As Fr. Connor argued yesterday, that's the gospel according to Oprah, but it is not the Christian Gospel. Tolerance is not a Christian virtue.

Well, I checked up on this, and he's right, there is no obvious way to construe any of the seven virtues as tolerance. By the way, this sort of thing is news to me, since I was not raised Catholic, and spent most of my formal education in public schools. I have an excellent grasp of "current affairs" and "Alabama history", but no real idea what the hell moral philosophy is.

What I've learned is from economists like Deirdre McCloskey, who argues in her new book that economists have for too long focused on prudence, and ignored the other six virtues: temperance, courage, justice, love, hope, and faith. This derives from the grand daddy himself, Adam Smith, whose most influential book, "The Wealth of Nations", deals primarily with prudence. His other book, "Theory of Moral Sentiments", deals with temperance. She argues he intended to write a book about justice as well, but died before he could.
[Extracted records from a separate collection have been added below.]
Organism: Homo sapiens
Source: Harmonizome dataset DisGeNET Gene-Disease Associations
Set type: disease
Association: gene-disease associations curated from genetic association studies
Measurement: genetic association by data aggregation from genome-wide association and other genetic association studies

Genes (41):
ABL1, B2M, BCL2, BCR, CD19, CD24, CD34, CD38, CD9, CHP1, DDR1, DDX41, DLL1, ETV6, FGF2, HERPUD1, HLA-C, HLA-DPB1, HLA-DQA1, HLA-DQB1, HSPB1, HSPB2, HSPB3, IL10, KMT2A,
KNG1, KRT20, MME, MS4A1, NRSN1, PBX1, PSMB6, RUNX1, SNAP25, TCF3, TFRC, TLE1, TMED2, TPPP, VPREB1, YY1

Gene set: Common Acute Lymphoblastic Leukemia
Link: https://www.disgenet.org/browser/0/1/0/C0349637
Organism: Mus musculus
Source: MSigDB 2026.2.Mm, Mammalian Phenotype Ontology

Members (7):
Scgb3a2, Foxj1, Cby1, Scgb3a1, Wfdc2, Gmnc, Cc2d2a

Set: MP_ABNORMAL_RESPIRATORY_MOTILE_CILIUM_NUMBER
anomaly in the number of the multiple epithelial tiny, motile hair-like projections, which have a variable arrangement of axonemal microtubules, contains molecular motors, and beat with a characteristic whip-like pattern that promote transport of fluids and other cells across the epithelium of the respiratory tract
Exact source: MP:0011051
Gene list: hermaphrodite genitalia morphogenesis (GO:0048815)
Species: Caenorhabditis elegans
Database: WormEnrichr library GO Biological Process AutoRIF
Set type: genes linked to the term through PubMed papers that mention both

Genes (126):
- ark-1 (Ack-related non-receptor tyrosine kinase)
- bar-1 (Beta-catenin/armadillo-related protein 1)
- blmp-1 (B lymphocyte-induced maturation protein 1 homolog)
- cbp-1 (Protein cbp-1)
- cdc-48.1 (Transitional endoplasmic reticulum ATPase homolog 1)
- ced-10 (Ras-related protein ced-10)
- ced-3 (Cell death protein 3 subunit p17)
- ced-4 (Cell death protein 4)
- ced-9 (Apoptosis regulator ced-9)
- cog-1 (Homeobox domain-containing protein)
- cyn-4 (Peptidyl-prolyl cis-trans isomerase 4)
- daf-12 (Nuclear hormone receptor HR3;Nuclear hormone receptor family member daf-12)
- daf-2 (Insulin-like receptor subunit beta;Protein kinase domain-containing protein;receptor protein-tyrosine kinase)
- daf-7 (Dauer larva development regulatory growth factor daf-7)
- daf-9 (3-ketosteroid oxygenase;Cytochrome P450)
- dbl-1 (Protein dbl-1)
- dpy-26 (Condensin complex subunit dpy-26)
- dpy-27 (Chromosome condensation protein dpy-27)
- dpy-30 (Dosage compensation protein dpy-30)
- dpy-5 (Cuticle collagen dpy-5)
- dre-1 (F-box domain-containing protein;F-box protein dre-1)
- egl-1 (Programmed cell death activator egl-1)
- egl-13 (HMG box domain-containing protein;Transcription factor egl-13)
- egl-15 (Myoblast growth factor receptor egl-15;receptor protein-tyrosine kinase)
- egl-17 (uncharacterized protein)
- egl-18 (Putative transcription factor egl-18)
- egl-19 (Voltage-dependent L-type calcium channel subunit alpha)
- egl-20 (Protein Wnt)
- egl-26 (Egg-laying defective protein 26)
- egl-30 (Guanine nucleotide-binding protein subunit alpha)
- egl-38 (Paired box protein 5 homolog)
- egl-43 (Zinc finger protein egl-43)
- egl-5 (Homeobox protein egl-5)
- elt-7 (Transcription factor elt-7)
- eri-1 (3'-5' exonuclease eri-1)
- fbf-1 (Fem-3 mRNA-binding factor 1)
- fbf-2 (Fem-3 mRNA-binding factor 2)
- fem-1 (Sex-determining protein fem-1)
- fem-2 (Protein phosphatase fem-2)
- fem-3 (Sex-determination protein fem-3)
- fer-1 (C2 domain-containing protein;Sperm vesicle fusion protein fer-1)
- fog-1 (RRM domain-containing protein)
- fog-2 (F-box domain-containing protein)
- fog-3 (Anti-proliferative protein domain-containing protein)
- fos-1 (Transcription factor fos-1)
- gap-1 (C2 domain-containing protein;GTPase Activating Protein family;Ras GTPase-activating protein gap-1)
- gld-1 (Female germline-specific tumor suppressor gld-1)
- gld-3 (Defective in germ line development protein 3)
- glp-1 (glp-1/Notch intracellular domain)
- him-4 (EGF-like domain-containing protein;Ig-like domain-containing protein)
- ina-1 (Integrin alpha ina-1)
- ksr-1 (Kinase suppressor of Ras A)
- lag-2 (Protein lag-2)
- let-23 (Receptor tyrosine-protein kinase let-23;receptor protein-tyrosine kinase)
- let-502 (Rho-associated protein kinase let-502)
- let-60 (Ras protein let-60)
- let-607 (CREB-H transcription factor homolog let-607)
- lig-4 (DNA ligase IV)
- lin-11 (Protein lin-11)
- lin-12 (lin-12/Notch intracellular domain)
- lin-17 (Frizzled-4)
- lin-18 (Inactive tyrosine-protein kinase RYK)
- lin-25 (Protein lin-25)
- lin-26 (Transcription factor lin-26)
- lin-29 (C2H2-type domain-containing protein;Zinc finger transcription factor lin-29)
- lin-3 (EGF-like domain-containing protein;Protein lin-3)
- lin-31 (Protein lin-31)
- lin-35 (Retinoblastoma-like protein homolog lin-35)
- lin-39 (Homeobox protein lin-39)
- lin-45 (Raf homolog serine/threonine-protein kinase)
- lip-1 (Dual specificity protein phosphatase lip-1)
- mab-23 (DM domain-containing protein mab-23)
- mab-3 (Protein male abnormal 3)
- mab-5 (Homeobox protein mab-5)
- mab-9 (T-box protein 12)
- mek-2 (Dual specificity mitogen-activated protein kinase kinase mek-2)
- mel-46 (ATP-dependent RNA helicase;Helicase C-terminal domain-containing protein)
- mep-1 (MOG interacting and ectopic P-granules protein 1)
- mig-14 (Protein wntless homolog)
- mig-15 (Serine/threonine-protein kinase mig-15)
- mig-38 (Abnormal cell migration protein 38)
- mog-1 (putative pre-mRNA-splicing factor ATP-dependent RNA helicase mog-1)
- mog-4 (putative pre-mRNA-splicing factor ATP-dependent RNA helicase mog-4)
- mog-5 (putative pre-mRNA-splicing factor ATP-dependent RNA helicase mog-5)
- mpk-1 (Mitogen-activated protein kinase mpk-1)
- mup-2 (Troponin T)
- nck-1 (NCK (Non-Catalytic region of tyrosine Kinase) adaptor protein family)
- nhr-6 (Nuclear hormone receptor family member nhr-6)
- nmy-2 (Myosin-11)
- pat-10 (EF-hand domain-containing protein)
- pat-2 (Integrin alpha pat-2)
- pax-2 (Paired box protein 2 homolog)
- pha-4 (Defective pharyngeal development protein 4)
- puf-8 (PUM-HD domain-containing protein)
- rme-2 (EGF-like domain-containing protein)
- rrf-3 (RNA-directed RNA polymerase)
- sdc-2 (Sex determination and dosage compensation protein sdc-2)
- sdc-3 (Zinc finger protein sdc-3)
- sea-1 (T-box transcription factor 18)
- sem-4 (Spalt-like protein sem-4)
- sem-5 (Sex muscle abnormal protein 5)
- sfa-1 (Branchpoint-bridging protein)
- snf-10 (Transporter)
- spe-12 (uncharacterized protein)
- spe-27 (Spermatocyte protein spe-27)
- spe-29 (uncharacterized protein)
- spe-44 (Transcription regulator spe-44)
- spe-8 (Spermatocyte protein spe-8)
- sur-2 (Mediator of RNA polymerase II transcription subunit 23)
- swm-1 (Serine protease inhibitor swm-1)
- tln-1 (FERM domain-containing protein;I/LWEQ domain-containing protein;Talin central domain-containing protein)
- tra-1 (Sex-determining transformer protein 1)
- tra-2 (Sex-determining transformer protein 2)
- unc-129 (BMP-like protein unc-129)
- unc-5 (Netrin receptor unc-5)
- unc-52 (Basement membrane proteoglycan;Basement membrane-specific heparan sulfate proteoglycan core protein;Ig-like domain-containing protein)
- unc-54 (Myosin-4)
- unc-6 (Netrin unc-6)
- unc-73 (CRAL-TRIO domain-containing protein;DH domain-containing protein;Rho guanine nucleotide exchange factor 26;Triple functional domain protein)
- vab-3 (Paired box protein 6 homolog)
- vbh-1 (RNA helicase)
- wdr-5.1 (WD repeat-containing protein wdr-5.1)
- wdr-5.2 (WD repeat-containing protein wdr-5.2)
- wrm-1 (Armadillo repeat-containing protein wrm-1)
- xol-1 (XO lethal protein 1)
- zmp-1 (Matrix metalloproteinase-A)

P. J. O'Rourke, in his new book, argues that Adam Smith instead lost the nerve, after realizing that his policy prescriptions at the end of "The Wealth of Nations" were rediculous.

Fr. Connor further argued that our national obsession with tolerance derives from the Civil War, in which more Americans died than in all our other wars combined. I've always found political correctness objectionable, but never wondered really where it came from. My experience in Europe tells me Fr. Connor is at least right about the facts: we are different. In Europe, you can call a spade a spade. Of course, this is also means you can call an immigrant all sorts of horrible things. But I don't think European zenophobia and racism derives from this liberty. Rather it comes from homogeneity, and specifically a lack of interaction with immigrants.

The same can be seen in the American South, where very little immigration in the last 200 years has produced a relatively homogeneous culture. No doubt, the South is a richly colorful place, and quite unique and interesting when compared to, say, the Midwest. But that's living off the past. Today it is marked more by intolerance. Nothing a few million Mexicans can't fix.

Addendum: Turns out immigration is more complicated than I thought.